[[ TASK MATERIAL open ]]

EMBL GEMs Aquimarina macrocephali JAMB N27, a genome-scale metabolic model of Aquimarina macrocephali JAMB N27: subsystems with one or two reactions
The model file names no subsystems; reactions are grouped by the subsystem or pathway that their identifiers have in BiGG, VMH, KEGG or MetaCyc.

- 2-Oxoglutarate + H+ + Isochorismate => 2-Succinyl-6-hydroxy-2,4-cyclohexadiene-1-carboxylate + CO2 + Pyruvate in the cytosol. 2 succinyl 6 hydroxy 2 4 cyclohexadiene 1 carboxylate synthase (EC 2.2.1.9, 2.5.1.64, 4.1.1.71), encoded by WP_024769262.1.
Subsystem: Ubiquinone and other terpenoid-quinone biosynthesis

- CoA + 3-Oxoadipyl-CoA => Acetyl-CoA + Succinyl-CoA in the cytosol. 3-oxoadipyl-CoA thiolase (EC 2.3.1.174), encoded by WP_024772704.1.
Subsystem: Benzoate degradation

- 4-Aminobutanal + H2O + NADP+ => 4-Aminobutanoate + 2 H+ + NADPH in the cytosol. 4-Aminobutyraldehyde:NAD+ oxidoreductase (EC 1.2.1.3), encoded by WP_024770106.1.
Subsystem: Urea cycle and metabolism of amino groups

- (S)-2-Acetolactate + H+ => CO2 + R Acetoin in the cytosol. Acetolactate decarboxylase (EC 4.1.1.5), encoded by WP_024770946.1.
Subsystem: Carbohydrate Metabolism

- Crotonoyl-CoA + H+ + NADH => Butanoyl-CoA + NAD+ in the cytosol. Acyl-CoA dehydrogenase (butanoyl-CoA) (EC 1.3.99.2), encoded by WP_024768894.1 or WP_024771022.1 or WP_024772014.1.
- H+ + Trans-Hex-2-enoyl-CoA + NADH => Hexanoyl-CoA (n-C6:0CoA) + NAD+ in the cytosol. Acyl-CoA dehydrogenase (hexanoyl-CoA) (EC 1.3.1.44), encoded by WP_024768894.1 or WP_024772014.1.
Subsystem: Fatty Acid Degradation

- ATP + CoA + Propionate (n-C3:0) => AMP + Propanoyl-CoA + Diphosphate in the cytosol. Acetyl-CoA synthase (propionate) (EC 6.2.1.17), encoded by WP_035093434.1.
- ATP + Bicarbonate + Propanoyl-CoA => ADP + H+ + (S)-Methylmalonyl-CoA + Phosphate in the cytosol. Propionyl-CoA carboxylase (EC 6.4.1.3), encoded by WP_024771340.1 or (WP_024771340.1 and WP_024771342.1).
Subsystem: Propanoate metabolism

- CoA + NAD+ + R Acetoin => Acetaldehyde + Acetyl-CoA + H+ + NADH in the cytosol. Acetoin dehydrogenase, no gene assigned.
Subsystem: Alternate Carbon, Butanediol Metabolism

- DAMP + DATP <=> 2 DADP in the cytosol. Adenylate kinase (d form), encoded by WP_084050520.1.
- ATP + H+ + Sulfate => Adenosine 5'-phosphosulfate + Diphosphate in the cytosol. Sulfate adenylyltransferase (EC 2.7.7.4), encoded by WP_024770648.1 and WP_051473753.1.
Subsystem: Nucleotides

- 5-amino-1-(5-phospho-D-ribosyl)imidazole + CO2 <=> 5-amino-1-(5-phospho-D-ribosyl)imidazole-4-carboxylate + H+ in the cytosol. Phosphoribosylaminoimidazole carboxylase (EC 4.1.1.21), encoded by WP_024772081.1 and WP_024772082.1.
Subsystem: IMP Biosynthesis

- D-Glyceraldehyde + H+ + NADPH => Glycerol + NADP+ in the cytosol. Alcohol dehydrogenase  glycerol  NADP (EC 1.1.1.72), encoded by WP_024768334.1.
- D-Glyceraldehyde + H2O + NAD+ => (R)-Glycerate + 2 H+ + NADH in the cytosol. D-Glyceraldehyde dehydrogenase (EC 1.2.1.3), encoded by WP_024768974.1 or WP_024770106.1 or WP_024772176.1.
Subsystem: Glycerolipid metabolism

- Hydrogen peroxide + Methanol => Formaldehyde + 2 H2O in the cytosol. Peroxidase (multiple substrates) (EC 1.11.1.7), encoded by WP_024772293.1.
- Formaldehyde + H2O + NAD+ => Formate + 2 H+ + NADH in the cytosol. Aldehyde dehydrogenase  formaldehyde  NAD (EC 1.2.1.46), encoded by WP_024772176.1.
Subsystem: Redox Metabolism

- H2O + NAD+ + Indole 3 acetaldehyde => 2 H+ + NADH + Indole 3 acetate in the cytosol. Aldehyde dehydrogenase (indole-3-acetaldehyde, NAD) (EC 1.2.1.3), encoded by WP_024768974.1.
- 2-Oxoglutarate + L-Tryptophan <=> L-Glutamate + Indolepyruvate in the cytosol. Tryptophan transaminase (EC 2.6.1.27), encoded by WP_024769282.1 or WP_024770984.1 or WP_024772054.1.
Subsystem: Tryptophan metabolism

[[ TASK MATERIAL closed ]]

INSTRUCTIONS TO FOLLOW
Using the data above, print exactly the lines from the line that contains "Subsystem: Urea cycle" through the line that contains "Subsystem: Carbohydrate Metabolism", with both included.

WORKED SOLUTION
Subsystem: Urea cycle and metabolism of amino groups

- (S)-2-Acetolactate + H+ => CO2 + R Acetoin in the cytosol. Acetolactate decarboxylase (EC 4.1.1.5), encoded by WP_024770946.1.
Subsystem: Carbohydrate Metabolism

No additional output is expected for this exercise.